### EXERCISE:
Check every line of the entries below for the word "from", then give only the number of lines that have it.
━━ DATA TO PROCESS ━━
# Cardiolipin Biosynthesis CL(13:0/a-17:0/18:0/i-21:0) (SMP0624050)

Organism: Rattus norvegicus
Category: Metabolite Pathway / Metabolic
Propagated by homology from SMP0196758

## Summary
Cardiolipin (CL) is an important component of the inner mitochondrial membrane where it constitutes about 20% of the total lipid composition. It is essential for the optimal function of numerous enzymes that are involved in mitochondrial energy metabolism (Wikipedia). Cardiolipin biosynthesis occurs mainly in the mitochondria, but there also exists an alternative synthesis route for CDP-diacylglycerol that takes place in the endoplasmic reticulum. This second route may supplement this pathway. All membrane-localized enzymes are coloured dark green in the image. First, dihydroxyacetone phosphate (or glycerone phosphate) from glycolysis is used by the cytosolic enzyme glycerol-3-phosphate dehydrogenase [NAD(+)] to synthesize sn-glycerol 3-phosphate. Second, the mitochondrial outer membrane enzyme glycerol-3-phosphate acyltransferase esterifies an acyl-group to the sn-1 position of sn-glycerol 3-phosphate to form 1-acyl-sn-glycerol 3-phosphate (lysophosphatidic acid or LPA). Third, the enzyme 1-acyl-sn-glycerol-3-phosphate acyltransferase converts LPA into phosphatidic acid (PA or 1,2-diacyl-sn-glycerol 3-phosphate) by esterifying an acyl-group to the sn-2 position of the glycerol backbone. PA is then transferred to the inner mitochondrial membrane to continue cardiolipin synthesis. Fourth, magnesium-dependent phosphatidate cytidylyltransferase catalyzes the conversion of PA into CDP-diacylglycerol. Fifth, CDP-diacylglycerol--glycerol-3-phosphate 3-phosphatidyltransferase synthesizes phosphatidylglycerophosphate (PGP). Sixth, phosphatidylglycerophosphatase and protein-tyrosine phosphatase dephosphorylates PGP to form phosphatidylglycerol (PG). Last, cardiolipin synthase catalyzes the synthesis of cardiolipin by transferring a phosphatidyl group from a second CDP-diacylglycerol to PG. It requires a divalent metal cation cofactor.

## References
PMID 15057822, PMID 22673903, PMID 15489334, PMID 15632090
━━━
### YOUR RESPONSE:
2